TASK INSTRUCTIONS: Your answer should consist of all lines in the listing that hold the word "acts".

RECORDS:
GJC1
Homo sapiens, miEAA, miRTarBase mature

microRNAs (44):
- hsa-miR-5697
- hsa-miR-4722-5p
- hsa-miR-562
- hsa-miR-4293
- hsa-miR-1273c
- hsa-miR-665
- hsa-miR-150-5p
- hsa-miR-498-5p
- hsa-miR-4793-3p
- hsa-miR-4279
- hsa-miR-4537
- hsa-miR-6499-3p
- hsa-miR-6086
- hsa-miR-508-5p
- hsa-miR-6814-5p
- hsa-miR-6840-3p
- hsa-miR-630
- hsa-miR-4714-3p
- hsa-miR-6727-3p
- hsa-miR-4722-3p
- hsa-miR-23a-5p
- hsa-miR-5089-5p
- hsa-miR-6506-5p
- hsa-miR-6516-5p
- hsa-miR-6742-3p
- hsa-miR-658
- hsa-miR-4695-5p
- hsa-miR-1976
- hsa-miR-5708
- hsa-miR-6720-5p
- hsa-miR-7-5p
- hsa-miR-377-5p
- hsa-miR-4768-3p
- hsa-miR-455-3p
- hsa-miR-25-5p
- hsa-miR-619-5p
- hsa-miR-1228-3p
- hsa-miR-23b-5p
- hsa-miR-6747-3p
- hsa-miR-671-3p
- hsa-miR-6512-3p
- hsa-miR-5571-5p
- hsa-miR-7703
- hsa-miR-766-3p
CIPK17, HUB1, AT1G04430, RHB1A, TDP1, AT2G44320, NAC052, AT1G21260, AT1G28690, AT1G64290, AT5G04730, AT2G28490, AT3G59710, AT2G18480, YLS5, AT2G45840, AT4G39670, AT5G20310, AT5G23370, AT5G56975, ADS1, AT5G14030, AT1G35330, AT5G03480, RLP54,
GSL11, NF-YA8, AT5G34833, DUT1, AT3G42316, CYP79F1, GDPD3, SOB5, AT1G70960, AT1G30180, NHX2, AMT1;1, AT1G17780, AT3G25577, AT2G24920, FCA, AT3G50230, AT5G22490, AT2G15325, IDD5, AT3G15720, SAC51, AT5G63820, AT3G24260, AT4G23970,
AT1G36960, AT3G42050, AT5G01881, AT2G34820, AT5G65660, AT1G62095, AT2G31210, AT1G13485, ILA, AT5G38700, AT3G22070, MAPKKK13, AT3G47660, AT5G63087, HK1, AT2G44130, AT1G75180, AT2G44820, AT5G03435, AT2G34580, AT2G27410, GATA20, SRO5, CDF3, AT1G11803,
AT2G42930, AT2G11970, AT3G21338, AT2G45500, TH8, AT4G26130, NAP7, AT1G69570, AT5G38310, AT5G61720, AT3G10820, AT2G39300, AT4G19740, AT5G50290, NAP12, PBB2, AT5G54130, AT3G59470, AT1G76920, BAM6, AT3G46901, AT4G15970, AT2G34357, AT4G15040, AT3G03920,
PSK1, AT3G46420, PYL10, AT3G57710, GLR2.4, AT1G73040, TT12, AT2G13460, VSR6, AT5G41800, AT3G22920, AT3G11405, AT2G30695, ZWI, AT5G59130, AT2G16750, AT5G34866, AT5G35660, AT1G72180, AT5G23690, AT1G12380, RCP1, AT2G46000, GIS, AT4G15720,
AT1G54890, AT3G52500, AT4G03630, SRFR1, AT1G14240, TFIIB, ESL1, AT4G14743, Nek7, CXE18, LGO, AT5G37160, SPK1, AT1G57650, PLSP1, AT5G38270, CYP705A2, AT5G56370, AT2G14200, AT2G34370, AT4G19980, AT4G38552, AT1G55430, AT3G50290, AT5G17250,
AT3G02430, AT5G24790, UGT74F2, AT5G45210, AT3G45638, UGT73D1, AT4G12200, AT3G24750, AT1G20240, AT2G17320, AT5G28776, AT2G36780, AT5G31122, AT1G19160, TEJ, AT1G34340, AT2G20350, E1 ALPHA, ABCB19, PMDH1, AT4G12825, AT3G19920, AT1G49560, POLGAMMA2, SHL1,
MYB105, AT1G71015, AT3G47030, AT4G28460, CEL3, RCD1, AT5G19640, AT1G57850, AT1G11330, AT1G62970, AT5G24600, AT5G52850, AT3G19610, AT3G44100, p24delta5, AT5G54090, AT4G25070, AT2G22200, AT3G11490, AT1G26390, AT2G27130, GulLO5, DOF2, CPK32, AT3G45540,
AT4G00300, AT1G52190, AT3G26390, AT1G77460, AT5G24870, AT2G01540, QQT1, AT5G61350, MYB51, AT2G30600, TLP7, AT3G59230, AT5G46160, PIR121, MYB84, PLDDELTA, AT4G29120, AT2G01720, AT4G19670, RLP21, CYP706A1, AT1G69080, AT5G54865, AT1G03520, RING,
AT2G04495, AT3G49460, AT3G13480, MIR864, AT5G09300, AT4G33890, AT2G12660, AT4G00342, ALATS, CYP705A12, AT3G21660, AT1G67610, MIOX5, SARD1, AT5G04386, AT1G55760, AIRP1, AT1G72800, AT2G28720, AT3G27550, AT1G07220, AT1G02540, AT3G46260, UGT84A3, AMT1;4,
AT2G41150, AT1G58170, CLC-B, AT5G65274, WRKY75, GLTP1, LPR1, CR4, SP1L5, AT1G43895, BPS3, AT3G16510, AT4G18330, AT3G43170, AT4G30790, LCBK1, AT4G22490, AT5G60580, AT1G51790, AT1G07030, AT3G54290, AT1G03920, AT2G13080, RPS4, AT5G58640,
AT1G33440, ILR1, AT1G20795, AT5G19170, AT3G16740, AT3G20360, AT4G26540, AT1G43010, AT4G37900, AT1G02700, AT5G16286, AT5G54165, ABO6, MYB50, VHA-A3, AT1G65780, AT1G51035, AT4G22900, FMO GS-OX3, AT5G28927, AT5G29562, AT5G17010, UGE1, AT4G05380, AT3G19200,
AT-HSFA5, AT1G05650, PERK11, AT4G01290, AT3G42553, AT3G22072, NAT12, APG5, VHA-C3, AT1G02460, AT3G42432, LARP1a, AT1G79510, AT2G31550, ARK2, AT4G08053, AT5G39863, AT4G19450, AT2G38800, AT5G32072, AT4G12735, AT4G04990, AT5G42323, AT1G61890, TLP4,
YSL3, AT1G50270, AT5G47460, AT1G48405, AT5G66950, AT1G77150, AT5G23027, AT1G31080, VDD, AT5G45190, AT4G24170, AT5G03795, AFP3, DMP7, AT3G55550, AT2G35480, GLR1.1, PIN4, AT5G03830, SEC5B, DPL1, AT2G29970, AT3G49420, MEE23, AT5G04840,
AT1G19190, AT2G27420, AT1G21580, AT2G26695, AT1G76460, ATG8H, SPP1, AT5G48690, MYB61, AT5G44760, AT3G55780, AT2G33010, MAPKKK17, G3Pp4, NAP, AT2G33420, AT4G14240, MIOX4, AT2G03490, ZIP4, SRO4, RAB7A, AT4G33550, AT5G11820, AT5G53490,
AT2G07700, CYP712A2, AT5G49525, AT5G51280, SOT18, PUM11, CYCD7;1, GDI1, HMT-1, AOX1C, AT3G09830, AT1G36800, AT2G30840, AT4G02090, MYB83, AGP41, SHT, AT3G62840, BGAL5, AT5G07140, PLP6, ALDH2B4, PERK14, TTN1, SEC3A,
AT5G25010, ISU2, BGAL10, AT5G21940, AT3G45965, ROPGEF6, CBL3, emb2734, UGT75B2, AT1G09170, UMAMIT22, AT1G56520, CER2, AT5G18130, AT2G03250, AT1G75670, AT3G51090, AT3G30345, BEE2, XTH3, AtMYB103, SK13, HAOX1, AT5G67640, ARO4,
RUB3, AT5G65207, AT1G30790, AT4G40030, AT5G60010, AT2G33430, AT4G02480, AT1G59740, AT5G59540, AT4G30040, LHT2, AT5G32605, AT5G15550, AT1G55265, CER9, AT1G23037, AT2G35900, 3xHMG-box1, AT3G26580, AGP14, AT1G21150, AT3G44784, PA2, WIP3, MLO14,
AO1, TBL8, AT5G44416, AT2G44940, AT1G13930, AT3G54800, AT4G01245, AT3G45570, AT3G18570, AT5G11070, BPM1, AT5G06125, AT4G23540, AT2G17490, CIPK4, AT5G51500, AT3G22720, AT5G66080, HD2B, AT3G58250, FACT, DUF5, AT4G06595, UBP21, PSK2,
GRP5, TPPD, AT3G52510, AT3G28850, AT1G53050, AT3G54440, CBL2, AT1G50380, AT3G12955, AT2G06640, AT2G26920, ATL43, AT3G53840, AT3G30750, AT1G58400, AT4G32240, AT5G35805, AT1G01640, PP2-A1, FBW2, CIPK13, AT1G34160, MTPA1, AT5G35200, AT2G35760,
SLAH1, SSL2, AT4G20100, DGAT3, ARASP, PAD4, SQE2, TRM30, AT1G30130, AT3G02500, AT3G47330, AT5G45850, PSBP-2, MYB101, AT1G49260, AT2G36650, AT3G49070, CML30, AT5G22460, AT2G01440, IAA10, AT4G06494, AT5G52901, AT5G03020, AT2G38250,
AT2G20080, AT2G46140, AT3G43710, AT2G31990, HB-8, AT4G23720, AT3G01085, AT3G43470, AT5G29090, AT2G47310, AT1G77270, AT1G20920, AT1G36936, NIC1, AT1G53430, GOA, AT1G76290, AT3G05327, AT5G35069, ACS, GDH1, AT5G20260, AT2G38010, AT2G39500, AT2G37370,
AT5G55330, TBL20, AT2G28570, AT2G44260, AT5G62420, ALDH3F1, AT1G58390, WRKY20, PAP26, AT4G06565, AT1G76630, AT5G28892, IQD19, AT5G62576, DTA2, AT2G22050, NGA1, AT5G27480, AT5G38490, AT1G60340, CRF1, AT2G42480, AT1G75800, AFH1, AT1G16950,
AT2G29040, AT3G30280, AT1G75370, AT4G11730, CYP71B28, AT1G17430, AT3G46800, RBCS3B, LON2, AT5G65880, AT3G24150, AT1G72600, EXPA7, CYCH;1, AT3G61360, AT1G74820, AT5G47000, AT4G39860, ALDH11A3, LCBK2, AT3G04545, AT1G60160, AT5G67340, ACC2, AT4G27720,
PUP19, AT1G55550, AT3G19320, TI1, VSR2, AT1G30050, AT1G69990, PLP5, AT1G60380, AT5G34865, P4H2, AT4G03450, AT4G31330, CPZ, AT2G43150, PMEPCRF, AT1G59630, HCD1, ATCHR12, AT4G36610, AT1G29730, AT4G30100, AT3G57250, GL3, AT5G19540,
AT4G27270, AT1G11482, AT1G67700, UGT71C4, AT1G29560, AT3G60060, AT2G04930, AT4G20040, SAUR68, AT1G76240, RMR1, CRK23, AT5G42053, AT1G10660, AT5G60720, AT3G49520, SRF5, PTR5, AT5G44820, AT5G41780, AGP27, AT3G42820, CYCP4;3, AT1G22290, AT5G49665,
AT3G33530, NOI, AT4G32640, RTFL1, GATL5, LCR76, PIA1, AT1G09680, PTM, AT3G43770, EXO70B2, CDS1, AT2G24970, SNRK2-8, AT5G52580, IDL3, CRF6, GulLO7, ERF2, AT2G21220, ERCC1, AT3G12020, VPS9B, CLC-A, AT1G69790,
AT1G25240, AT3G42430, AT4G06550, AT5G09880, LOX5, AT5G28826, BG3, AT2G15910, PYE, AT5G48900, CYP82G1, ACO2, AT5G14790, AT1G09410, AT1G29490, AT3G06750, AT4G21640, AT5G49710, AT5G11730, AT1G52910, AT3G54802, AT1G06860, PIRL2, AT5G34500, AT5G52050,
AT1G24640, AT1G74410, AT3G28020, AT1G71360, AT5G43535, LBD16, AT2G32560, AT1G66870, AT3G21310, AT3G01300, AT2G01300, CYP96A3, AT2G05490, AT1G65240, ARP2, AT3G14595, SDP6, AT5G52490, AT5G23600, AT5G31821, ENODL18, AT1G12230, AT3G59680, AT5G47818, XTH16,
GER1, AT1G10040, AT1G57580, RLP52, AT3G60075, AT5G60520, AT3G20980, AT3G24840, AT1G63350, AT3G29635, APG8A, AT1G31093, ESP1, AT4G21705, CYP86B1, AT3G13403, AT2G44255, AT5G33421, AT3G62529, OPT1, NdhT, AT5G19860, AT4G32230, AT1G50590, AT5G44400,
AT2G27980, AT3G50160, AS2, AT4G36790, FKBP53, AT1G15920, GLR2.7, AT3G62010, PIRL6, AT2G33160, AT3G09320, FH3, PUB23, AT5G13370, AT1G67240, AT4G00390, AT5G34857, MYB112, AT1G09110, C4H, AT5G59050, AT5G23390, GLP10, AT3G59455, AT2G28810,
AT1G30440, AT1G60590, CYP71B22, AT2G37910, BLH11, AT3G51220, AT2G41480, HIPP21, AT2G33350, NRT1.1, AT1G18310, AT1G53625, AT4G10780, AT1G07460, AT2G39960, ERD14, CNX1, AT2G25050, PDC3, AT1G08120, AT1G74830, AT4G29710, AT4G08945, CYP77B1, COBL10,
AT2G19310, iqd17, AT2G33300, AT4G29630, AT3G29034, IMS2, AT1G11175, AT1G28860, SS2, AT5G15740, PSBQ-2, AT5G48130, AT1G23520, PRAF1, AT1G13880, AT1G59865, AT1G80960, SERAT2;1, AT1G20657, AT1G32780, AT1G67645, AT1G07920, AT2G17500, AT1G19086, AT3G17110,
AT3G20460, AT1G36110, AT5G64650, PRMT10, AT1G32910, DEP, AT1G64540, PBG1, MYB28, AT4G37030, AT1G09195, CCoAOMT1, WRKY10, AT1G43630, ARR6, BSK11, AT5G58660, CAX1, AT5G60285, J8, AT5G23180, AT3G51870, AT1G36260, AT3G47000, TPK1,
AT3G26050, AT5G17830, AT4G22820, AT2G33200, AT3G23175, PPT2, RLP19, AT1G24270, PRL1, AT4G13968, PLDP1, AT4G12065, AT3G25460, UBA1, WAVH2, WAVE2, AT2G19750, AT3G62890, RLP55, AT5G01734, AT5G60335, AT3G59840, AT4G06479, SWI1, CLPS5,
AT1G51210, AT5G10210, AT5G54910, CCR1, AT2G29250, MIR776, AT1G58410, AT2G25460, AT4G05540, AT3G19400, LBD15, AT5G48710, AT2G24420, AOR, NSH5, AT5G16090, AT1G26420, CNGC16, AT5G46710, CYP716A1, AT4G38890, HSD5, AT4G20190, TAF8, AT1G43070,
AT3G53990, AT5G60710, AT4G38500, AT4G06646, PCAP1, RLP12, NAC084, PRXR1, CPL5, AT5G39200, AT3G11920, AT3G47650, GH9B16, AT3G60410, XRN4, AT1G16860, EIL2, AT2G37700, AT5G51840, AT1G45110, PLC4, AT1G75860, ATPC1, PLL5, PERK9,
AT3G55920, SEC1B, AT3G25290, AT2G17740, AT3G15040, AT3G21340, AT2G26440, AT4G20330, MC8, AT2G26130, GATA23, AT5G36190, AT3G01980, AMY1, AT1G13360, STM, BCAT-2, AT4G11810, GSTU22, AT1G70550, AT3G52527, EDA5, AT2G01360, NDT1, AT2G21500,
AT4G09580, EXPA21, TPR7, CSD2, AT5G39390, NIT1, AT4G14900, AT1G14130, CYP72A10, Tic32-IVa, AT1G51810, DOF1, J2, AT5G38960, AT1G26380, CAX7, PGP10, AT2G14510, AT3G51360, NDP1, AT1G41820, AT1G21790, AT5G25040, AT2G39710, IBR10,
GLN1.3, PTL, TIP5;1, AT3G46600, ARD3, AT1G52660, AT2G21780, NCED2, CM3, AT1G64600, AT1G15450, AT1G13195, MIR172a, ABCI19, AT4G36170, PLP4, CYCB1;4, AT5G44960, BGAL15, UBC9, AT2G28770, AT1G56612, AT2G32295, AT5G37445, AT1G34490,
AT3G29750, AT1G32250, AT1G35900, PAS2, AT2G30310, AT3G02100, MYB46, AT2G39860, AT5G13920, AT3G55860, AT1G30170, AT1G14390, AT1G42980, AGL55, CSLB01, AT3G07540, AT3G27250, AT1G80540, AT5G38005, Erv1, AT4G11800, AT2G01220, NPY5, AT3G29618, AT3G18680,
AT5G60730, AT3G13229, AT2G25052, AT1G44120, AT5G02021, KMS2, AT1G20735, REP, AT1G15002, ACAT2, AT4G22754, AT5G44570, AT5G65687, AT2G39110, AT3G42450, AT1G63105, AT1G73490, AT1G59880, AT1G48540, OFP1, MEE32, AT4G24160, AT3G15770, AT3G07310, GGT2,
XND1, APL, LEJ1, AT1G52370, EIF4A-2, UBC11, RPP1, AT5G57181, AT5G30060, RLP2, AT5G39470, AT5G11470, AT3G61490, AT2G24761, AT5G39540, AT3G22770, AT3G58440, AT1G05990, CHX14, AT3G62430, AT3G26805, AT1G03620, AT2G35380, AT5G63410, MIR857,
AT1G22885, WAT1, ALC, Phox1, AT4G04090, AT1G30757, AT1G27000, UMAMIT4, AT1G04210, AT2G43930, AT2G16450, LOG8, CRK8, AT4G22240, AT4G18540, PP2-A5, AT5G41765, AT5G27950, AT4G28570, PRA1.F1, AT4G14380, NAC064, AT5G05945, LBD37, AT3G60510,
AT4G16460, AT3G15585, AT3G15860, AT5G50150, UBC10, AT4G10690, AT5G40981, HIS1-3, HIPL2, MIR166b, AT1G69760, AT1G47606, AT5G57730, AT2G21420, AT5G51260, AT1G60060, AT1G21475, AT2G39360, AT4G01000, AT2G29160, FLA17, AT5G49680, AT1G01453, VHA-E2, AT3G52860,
==
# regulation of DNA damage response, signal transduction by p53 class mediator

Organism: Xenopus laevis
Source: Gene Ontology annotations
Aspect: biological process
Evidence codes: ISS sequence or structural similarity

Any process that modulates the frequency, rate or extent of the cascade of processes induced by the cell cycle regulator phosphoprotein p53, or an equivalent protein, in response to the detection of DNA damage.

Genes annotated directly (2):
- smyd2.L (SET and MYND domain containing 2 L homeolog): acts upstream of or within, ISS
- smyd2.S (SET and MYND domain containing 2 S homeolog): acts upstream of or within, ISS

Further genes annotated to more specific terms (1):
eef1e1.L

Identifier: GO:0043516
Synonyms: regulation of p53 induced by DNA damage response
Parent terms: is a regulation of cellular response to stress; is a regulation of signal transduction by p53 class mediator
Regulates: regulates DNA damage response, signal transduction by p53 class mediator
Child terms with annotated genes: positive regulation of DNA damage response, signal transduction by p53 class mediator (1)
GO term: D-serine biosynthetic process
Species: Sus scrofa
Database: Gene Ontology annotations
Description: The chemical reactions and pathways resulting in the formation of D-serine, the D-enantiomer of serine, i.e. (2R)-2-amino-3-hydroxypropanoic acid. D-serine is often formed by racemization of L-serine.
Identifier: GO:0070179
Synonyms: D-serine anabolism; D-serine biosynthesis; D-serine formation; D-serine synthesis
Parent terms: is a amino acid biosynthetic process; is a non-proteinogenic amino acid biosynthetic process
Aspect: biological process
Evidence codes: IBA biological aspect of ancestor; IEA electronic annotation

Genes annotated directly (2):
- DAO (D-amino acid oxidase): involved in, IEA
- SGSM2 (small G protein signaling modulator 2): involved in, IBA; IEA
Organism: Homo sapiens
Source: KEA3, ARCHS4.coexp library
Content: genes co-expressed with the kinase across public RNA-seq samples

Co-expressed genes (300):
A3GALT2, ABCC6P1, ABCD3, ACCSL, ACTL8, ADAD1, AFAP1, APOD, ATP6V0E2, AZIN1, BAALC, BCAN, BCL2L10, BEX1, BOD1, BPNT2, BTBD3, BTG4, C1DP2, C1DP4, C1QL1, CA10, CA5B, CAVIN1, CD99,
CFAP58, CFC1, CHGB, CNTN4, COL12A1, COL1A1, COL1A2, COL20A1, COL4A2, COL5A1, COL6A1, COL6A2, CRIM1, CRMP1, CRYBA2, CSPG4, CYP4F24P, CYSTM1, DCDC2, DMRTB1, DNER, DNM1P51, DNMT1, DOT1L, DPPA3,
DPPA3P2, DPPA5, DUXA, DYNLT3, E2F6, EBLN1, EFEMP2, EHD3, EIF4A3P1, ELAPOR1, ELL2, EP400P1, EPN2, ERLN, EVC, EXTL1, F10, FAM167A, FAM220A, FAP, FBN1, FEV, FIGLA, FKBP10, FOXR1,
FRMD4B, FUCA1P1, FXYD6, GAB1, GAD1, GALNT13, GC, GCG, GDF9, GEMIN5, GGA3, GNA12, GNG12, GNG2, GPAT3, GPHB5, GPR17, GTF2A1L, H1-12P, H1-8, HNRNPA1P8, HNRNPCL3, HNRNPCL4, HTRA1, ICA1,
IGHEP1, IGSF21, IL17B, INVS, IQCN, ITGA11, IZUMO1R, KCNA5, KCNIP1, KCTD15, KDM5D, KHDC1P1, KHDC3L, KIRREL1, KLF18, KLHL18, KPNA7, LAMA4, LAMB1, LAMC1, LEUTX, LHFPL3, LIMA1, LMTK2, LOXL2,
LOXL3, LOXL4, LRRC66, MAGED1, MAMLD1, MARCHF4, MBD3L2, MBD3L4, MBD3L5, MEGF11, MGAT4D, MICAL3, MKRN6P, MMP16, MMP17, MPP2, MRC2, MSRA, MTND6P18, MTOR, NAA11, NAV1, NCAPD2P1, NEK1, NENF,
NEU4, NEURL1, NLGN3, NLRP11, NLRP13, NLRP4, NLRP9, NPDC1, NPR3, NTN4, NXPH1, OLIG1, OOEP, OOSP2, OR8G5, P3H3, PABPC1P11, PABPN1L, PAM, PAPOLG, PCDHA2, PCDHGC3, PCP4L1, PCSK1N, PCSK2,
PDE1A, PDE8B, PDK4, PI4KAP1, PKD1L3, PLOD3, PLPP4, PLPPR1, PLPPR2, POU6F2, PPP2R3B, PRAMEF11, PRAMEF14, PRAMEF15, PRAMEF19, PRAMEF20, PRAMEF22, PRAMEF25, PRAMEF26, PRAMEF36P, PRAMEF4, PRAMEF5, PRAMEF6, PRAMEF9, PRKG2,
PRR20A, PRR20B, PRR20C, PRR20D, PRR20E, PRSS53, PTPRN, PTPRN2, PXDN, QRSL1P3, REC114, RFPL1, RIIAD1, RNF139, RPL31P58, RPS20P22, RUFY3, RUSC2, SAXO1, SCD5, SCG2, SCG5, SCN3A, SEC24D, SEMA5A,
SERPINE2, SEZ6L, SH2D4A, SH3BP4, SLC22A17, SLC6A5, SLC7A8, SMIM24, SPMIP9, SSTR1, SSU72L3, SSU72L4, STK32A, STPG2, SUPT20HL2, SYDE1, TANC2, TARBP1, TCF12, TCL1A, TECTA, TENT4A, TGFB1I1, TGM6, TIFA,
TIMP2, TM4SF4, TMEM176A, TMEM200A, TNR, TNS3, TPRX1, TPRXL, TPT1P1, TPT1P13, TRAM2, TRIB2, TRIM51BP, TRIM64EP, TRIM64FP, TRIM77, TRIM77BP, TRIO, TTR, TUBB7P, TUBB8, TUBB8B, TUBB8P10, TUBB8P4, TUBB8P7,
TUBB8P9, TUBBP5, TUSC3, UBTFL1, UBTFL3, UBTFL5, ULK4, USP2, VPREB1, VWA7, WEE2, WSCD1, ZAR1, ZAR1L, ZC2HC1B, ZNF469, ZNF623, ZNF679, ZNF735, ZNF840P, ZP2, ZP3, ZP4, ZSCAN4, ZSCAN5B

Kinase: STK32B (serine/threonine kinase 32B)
...
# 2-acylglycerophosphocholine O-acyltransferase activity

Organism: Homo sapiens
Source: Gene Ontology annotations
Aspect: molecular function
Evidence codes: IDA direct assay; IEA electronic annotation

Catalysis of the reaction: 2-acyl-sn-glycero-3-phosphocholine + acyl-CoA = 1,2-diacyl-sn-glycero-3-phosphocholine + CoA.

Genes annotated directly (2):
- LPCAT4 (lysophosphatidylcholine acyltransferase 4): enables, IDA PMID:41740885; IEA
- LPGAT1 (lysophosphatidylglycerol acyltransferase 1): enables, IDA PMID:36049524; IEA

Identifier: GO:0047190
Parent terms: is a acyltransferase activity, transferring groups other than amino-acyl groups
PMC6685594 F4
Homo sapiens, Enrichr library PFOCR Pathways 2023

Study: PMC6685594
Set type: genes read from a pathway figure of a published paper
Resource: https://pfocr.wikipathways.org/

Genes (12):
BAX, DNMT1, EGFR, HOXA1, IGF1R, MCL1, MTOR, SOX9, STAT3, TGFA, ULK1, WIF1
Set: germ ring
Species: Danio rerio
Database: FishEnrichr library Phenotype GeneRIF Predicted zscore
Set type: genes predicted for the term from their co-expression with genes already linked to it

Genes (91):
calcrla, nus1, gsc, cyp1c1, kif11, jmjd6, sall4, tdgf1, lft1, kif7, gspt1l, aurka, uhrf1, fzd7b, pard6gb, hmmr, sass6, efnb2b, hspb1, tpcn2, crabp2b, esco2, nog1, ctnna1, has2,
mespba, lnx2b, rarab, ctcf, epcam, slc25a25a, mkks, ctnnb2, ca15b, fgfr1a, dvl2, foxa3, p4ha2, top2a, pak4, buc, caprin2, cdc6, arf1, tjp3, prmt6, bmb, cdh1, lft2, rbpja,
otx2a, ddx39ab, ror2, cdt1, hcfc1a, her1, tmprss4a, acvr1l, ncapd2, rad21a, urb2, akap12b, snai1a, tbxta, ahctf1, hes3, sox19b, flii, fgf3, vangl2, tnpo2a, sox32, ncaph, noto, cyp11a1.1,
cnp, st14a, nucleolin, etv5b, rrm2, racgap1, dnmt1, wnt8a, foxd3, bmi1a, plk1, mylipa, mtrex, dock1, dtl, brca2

YOUR SOLUTION:
- smyd2.L (SET and MYND domain containing 2 L homeolog): acts upstream of or within, ISS
- smyd2.S (SET and MYND domain containing 2 S homeolog): acts upstream of or within, ISS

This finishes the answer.